**Problem to work on**
Tell how many lines of the data below have the string "hydrogencarbonate" in them. Say nothing more.

[Data entries]
□ □ □ □

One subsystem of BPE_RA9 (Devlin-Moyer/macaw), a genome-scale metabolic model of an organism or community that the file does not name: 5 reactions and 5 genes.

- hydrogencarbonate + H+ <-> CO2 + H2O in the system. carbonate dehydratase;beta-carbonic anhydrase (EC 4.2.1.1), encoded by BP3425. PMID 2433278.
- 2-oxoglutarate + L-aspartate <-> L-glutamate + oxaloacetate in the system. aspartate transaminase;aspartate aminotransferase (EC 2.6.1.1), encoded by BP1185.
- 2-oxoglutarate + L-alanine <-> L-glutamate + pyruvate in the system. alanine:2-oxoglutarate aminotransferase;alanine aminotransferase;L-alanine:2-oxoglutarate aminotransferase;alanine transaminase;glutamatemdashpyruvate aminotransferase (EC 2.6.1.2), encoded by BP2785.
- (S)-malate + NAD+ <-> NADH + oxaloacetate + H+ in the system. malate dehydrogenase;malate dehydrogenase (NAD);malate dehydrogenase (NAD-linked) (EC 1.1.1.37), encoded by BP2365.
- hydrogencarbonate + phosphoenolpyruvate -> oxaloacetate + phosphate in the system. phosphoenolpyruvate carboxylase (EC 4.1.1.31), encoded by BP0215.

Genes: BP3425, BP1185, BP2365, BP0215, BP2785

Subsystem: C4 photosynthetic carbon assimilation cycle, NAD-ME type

□ □ □ □

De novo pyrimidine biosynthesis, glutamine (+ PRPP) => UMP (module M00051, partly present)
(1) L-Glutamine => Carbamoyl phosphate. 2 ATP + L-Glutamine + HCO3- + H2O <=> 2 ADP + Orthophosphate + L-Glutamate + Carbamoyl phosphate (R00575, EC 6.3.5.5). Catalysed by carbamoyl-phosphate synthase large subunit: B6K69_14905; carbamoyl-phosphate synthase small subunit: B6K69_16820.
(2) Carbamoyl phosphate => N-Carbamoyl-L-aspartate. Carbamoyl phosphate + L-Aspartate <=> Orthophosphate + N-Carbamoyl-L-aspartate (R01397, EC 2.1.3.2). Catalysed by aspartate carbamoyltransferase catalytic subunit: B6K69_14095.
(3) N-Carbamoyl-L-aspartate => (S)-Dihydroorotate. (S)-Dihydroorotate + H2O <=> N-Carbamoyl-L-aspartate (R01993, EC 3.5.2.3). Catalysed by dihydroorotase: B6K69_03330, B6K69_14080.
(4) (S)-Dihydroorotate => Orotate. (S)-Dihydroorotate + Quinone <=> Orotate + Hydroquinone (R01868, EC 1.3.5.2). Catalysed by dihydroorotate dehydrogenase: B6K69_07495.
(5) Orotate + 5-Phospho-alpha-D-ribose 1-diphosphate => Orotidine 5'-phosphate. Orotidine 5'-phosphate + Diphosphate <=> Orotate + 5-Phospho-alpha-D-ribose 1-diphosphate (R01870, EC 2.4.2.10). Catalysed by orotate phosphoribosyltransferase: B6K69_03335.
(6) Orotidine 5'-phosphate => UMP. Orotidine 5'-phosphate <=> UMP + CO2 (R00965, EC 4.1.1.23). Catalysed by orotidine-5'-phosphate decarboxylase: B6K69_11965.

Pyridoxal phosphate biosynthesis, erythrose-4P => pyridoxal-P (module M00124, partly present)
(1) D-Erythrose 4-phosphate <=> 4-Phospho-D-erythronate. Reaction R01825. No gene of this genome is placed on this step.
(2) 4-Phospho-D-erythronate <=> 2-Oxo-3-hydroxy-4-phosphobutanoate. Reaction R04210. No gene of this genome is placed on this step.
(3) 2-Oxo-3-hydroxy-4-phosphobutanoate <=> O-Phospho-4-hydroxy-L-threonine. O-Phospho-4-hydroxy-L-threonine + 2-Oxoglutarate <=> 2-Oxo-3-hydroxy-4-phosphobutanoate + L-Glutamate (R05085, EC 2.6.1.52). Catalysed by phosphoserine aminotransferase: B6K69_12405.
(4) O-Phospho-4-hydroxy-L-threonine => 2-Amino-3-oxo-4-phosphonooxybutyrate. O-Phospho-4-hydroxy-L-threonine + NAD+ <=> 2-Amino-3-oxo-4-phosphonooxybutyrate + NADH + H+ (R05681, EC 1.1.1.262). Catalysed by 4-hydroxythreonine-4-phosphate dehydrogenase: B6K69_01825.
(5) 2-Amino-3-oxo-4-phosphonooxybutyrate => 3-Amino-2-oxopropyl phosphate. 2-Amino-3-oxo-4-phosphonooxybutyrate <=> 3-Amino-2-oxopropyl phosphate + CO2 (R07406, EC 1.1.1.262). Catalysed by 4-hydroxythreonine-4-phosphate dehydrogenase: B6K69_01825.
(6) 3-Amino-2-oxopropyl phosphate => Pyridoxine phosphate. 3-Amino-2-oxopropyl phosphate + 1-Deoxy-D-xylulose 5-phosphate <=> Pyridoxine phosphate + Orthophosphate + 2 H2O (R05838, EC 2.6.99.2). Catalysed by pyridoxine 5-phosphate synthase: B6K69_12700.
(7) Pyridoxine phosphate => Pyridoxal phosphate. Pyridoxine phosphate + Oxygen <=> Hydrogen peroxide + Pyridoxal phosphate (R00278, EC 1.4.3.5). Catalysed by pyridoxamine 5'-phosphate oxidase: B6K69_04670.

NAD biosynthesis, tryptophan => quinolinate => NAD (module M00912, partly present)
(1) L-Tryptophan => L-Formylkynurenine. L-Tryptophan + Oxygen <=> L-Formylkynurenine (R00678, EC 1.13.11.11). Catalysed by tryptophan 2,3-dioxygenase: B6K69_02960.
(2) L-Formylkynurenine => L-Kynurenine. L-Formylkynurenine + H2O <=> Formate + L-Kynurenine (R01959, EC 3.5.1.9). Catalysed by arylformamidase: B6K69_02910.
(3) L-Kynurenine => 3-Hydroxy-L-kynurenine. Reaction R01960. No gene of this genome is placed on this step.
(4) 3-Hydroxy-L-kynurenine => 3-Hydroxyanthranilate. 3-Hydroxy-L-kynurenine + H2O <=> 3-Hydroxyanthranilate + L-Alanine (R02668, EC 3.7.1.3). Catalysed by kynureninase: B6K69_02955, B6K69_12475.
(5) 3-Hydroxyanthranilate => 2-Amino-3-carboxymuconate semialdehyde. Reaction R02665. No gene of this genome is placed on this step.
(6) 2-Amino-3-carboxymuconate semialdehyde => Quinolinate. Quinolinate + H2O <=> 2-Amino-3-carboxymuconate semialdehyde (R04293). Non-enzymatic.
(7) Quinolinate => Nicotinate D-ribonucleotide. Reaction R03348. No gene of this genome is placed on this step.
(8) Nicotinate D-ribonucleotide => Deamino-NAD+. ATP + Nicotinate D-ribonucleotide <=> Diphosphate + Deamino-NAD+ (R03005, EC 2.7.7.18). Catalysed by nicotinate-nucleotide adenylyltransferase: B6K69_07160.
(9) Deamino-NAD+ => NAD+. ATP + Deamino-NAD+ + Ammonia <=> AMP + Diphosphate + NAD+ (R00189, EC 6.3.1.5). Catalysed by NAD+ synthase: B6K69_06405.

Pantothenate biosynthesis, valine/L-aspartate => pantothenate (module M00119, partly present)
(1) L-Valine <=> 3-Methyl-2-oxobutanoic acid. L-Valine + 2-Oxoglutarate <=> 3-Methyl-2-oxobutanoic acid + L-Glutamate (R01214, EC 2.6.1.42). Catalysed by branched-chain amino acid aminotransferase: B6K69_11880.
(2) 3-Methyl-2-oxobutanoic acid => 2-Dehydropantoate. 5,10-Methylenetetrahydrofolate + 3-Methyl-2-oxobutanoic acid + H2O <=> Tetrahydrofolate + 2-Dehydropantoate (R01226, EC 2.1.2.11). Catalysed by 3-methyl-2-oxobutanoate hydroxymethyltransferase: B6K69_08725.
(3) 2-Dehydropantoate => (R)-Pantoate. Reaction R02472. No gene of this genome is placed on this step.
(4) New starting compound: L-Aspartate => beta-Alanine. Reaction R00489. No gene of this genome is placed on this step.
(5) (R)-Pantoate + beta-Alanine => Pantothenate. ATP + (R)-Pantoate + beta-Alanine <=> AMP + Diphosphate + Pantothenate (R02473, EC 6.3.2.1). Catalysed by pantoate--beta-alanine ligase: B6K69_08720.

□ □ □ □

**Completed task**
2